### Your goal
How many lines of the data contain the word "nuclear"? Give only that number.

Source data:
● ● ● ● ●
GO term: positive regulation of protein localization to nucleus
Species: Mus musculus
Database: Gene Ontology annotations
Description: Any process that activates or increases the frequency, rate or extent of protein localization to nucleus.
Identifier: GO:1900182
Synonyms: activation of protein localization in nucleus; positive regulation of protein localisation to nucleus; positive regulation of protein localization in cell nucleus; positive regulation of protein localization in nucleus; up regulation of protein localisation to nucleus; up regulation of protein localization in cell nucleus
Parent terms: is a regulation of protein localization to nucleus; is a positive regulation of protein localization
Regulates: positively regulates protein localization to nucleus
Child terms with annotated genes: positive regulation of protein import into nucleus (57); positive regulation of protein localization to nucleolus (7); positive regulation of protein localization to Cajal body (2)
Aspect: biological process
Evidence codes: IDA direct assay; IEA electronic annotation; IGI genetic interaction; IMP mutant phenotype; ISO sequence orthology; ISS sequence or structural similarity

Genes annotated directly (20):
- Edn1 (endothelin 1): involved in, IMP PMID:21525433
- Trim8 (tripartite motif-containing 8): acts upstream of or within, IMP PMID:21689689
- Crebbp (CREB binding protein): acts upstream of or within, ISO | involved in, ISO
- Src (src proto-oncogene, non-receptor tyrosine kinase): acts upstream of or within, IGI with Glis2 (has input Ctnnd1) PMID:17344476
- Fyn (Fyn proto-oncogene, Src family tyrosine kinase): acts upstream of or within, IDA PMID:20142099 | involved in, IMP PMID:20142099
- Yap1 (yes-associated protein 1): involved in, IMP PMID:21145499; IEA
- Stk11 (serine/threonine kinase 11): acts upstream of or within, IMP (occurs in bone marrow macrophage; positively regulates protein localization to nucleus) PMID:24768298
- Wwtr1 (WW domain containing transcription regulator 1): involved in, IMP PMID:21145499; IEA
- Ppp3cb (protein phosphatase 3, catalytic subunit, beta isoform): acts upstream of or within, ISO | involved in, IEA; ISO
- Ormdl3 (ORM1-like 3 (S. cerevisiae)): acts upstream of or within, ISO (has input Atf6) PMID:28747345
- Tgfb1 (transforming growth factor, beta 1): acts upstream of or within, IGI with Cd2ap PMID:21911934 | involved in, IEA; ISO
- Eif2ak3 (eukaryotic translation initiation factor 2 alpha kinase 3): involved in, IMP (has input Nfe2l2; part of response to endoplasmic reticulum stress) PMID:14517290; IMP (has input Nfe2l2) PMID:14978030
- Bmp4 (bone morphogenetic protein 4): acts upstream of positive effect, IMP PMID:34995814
- Cd2ap (CD2-associated protein): acts upstream of or within, IGI with Tgfb1 PMID:21911934
- Tyk2 (tyrosine kinase 2): acts upstream of or within, ISO | involved in, IEA; ISO
- Kat7 (K(lysine) acetyltransferase 7): involved in, IEA
- Tgfb2 (transforming growth factor, beta 2): involved in, IDA (occurs in microvascular endothelial cell; has input Mrtfa; has input Rock1) PMID:21984612
- Jak1 (Janus kinase 1): acts upstream of or within, ISO | involved in, ISO
- Ipo7 (importin 7): involved in, IMP PMID:33548622; IMP PMID:34995814; IDA PMID:35922041
- Glis2 (GLIS family zinc finger 2): acts upstream of or within, IGI with Src (has input Ctnnd1) PMID:17344476

Genes annotated directly: involved in, ISO (10):
- Card10 (caspase recruitment domain family, member 10)
- Cav2 (caveolin 2)
- Cdkn2a (cyclin dependent kinase inhibitor 2A)
- Hnrnpm (heterogeneous nuclear ribonucleoprotein M)
- Ins1 (insulin I)
- Ins2 (insulin II)
- Lamtor5 (late endosomal/lysosomal adaptor, MAPK and MTOR activator 5)
- Ogt (O-linked N-acetylglucosamine (GlcNAc) transferase (UDP-N-acetylglucosamine:polypeptide-N-acetylglucosaminyl transferase))
- Parp1 (poly (ADP-ribose) polymerase family, member 1)
- Tcf7l2 (transcription factor 7 like 2, T cell specific, HMG box)

Genes annotated directly: acts upstream of or within, ISO (7):
Igtp, Irgm2, Ifnar2, Ifnb1, Mcoln1, Irgm1, Ifnar1

Genes annotated directly: involved in, ISS; IEA; ISO (4):
- Cdk5rap3 (CDK5 regulatory subunit associated protein 3)
- Limk2 (LIM domain kinase 2)
- Sesn2 (sestrin 2)
- Tesk1 (testis specific protein kinase 1)

Genes annotated directly: involved in, IEA; ISO (9):
- Akt1 (Akt serine/threonine kinase 1)
- Cdk1 (cyclin dependent kinase 1)
- Dtx3l (deltex 3-like, E3 ubiquitin ligase)
- F2 (coagulation factor II)
- Fermt2 (fermitin family member 2)
- Ngfr (nerve growth factor receptor (TNFR superfamily, member 16))
- Park7 (Parkinson disease (autosomal recessive, early onset) 7)
- Parp9 (poly (ADP-ribose) polymerase family, member 9)
- Tfrc (transferrin receptor)

Further genes annotated to more specific terms (63):
- 1700009N14Rik (RIKEN cDNA 1700009N14 gene)
- Akap5 (A kinase anchor protein 5)
- Bag3 (BCL2-associated athanogene 3)
- Brca1 (breast cancer 1, early onset)
- Cacnb4 (calcium channel, voltage-dependent, beta 4 subunit)
- Cdh1 (cadherin 1)
- Chp2 (calcineurin-like EF hand protein 2)
- Dmap1 (DNA methyltransferase 1-associated protein 1)
- Ect2 (epithelial cell transforming 2)
- Efcab7 (EF-hand calcium binding domain 7)
- Ep300 (E1A binding protein p300)
- Fam170a (family with sequence similarity 170, member A)
- Flna (filamin, alpha)
- Gli3 (GLI-Kruppel family member GLI3)
- Gper1 (G protein-coupled estrogen receptor 1)
- Hcls1 (hematopoietic cell specific Lyn substrate 1)
- Hdac3 (histone deacetylase 3)
- Hsp90aa1 (heat shock protein 90, alpha (cytosolic), class A member 1)
- Hsp90ab1 (heat shock protein 90 alpha (cytosolic), class B member 1)
- Hyal2 (hyaluronoglucosaminidase 2)
- Ifng (interferon gamma)
- Il6 (interleukin 6)
- Ipo5 (importin 5)
- Jak2 (Janus kinase 2)
- Jup (junction plakoglobin)
- Larp7 (La ribonucleoprotein 7, transcriptional regulator)
- Lep (leptin)
- Mapk1 (mitogen-activated protein kinase 1)
- Mapk14 (mitogen-activated protein kinase 14)
- Mavs (mitochondrial antiviral signaling protein)
- Mcrs1 (microspherule protein 1)
- Mepce (methylphosphate capping enzyme)
- Nmd3 (NMD3 ribosome export adaptor)
- Npm1 (nucleophosmin 1)
- Nutf2 (nuclear transport factor 2)
- Pik3r1 (phosphoinositide-3-kinase regulatory subunit 1)
- Pik3r2 (phosphoinositide-3-kinase regulatory subunit 2)
- Pinx1 (PIN2/TERF1 interacting, telomerase inhibitor 1)
- Prkcd (protein kinase C, delta)
- Prkcq (protein kinase C, theta)
- Prkd1 (protein kinase D1)
- Psen1 (presenilin 1)
- Ptgs2 (prostaglandin-endoperoxide synthase 2)
- Ptpn22 (protein tyrosine phosphatase, non-receptor type 22 (lymphoid))
- Ptpn5 (protein tyrosine phosphatase, non-receptor type 5)
- Ran (RAN, member RAS oncogene family)
- Rasl2-9 (RAS-like, family 2, locus 9)
- Rbm22 (RNA binding motif protein 22)
- Shh (sonic hedgehog signaling molecule)
- Sigmar1 (sigma non-opioid intracellular receptor 1)
- Smo (smoothened, frizzled class receptor)
- Tardbp (TAR DNA binding protein)
- Tek (TEK receptor tyrosine kinase)
- Tert (telomerase reverse transcriptase)
- Tnfrsf1a (tumor necrosis factor receptor superfamily, member 1a)
- Tpr (translocated promoter region, nuclear basket protein)
- Trim28 (tripartite motif-containing 28)
- Uaca (uveal autoantigen with coiled-coil domains and ankyrin repeats)
- Ubr5 (ubiquitin protein ligase E3 component n-recognin 5)
- Xbp1 (X-box binding protein 1)
- Zc3h12a (zinc finger CCCH type containing 12A)
- Zic1 (zinc finger protein of the cerebellum 1)
- Zpr1 (ZPR1 zinc finger)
● ● ● ● ●
### Task output
3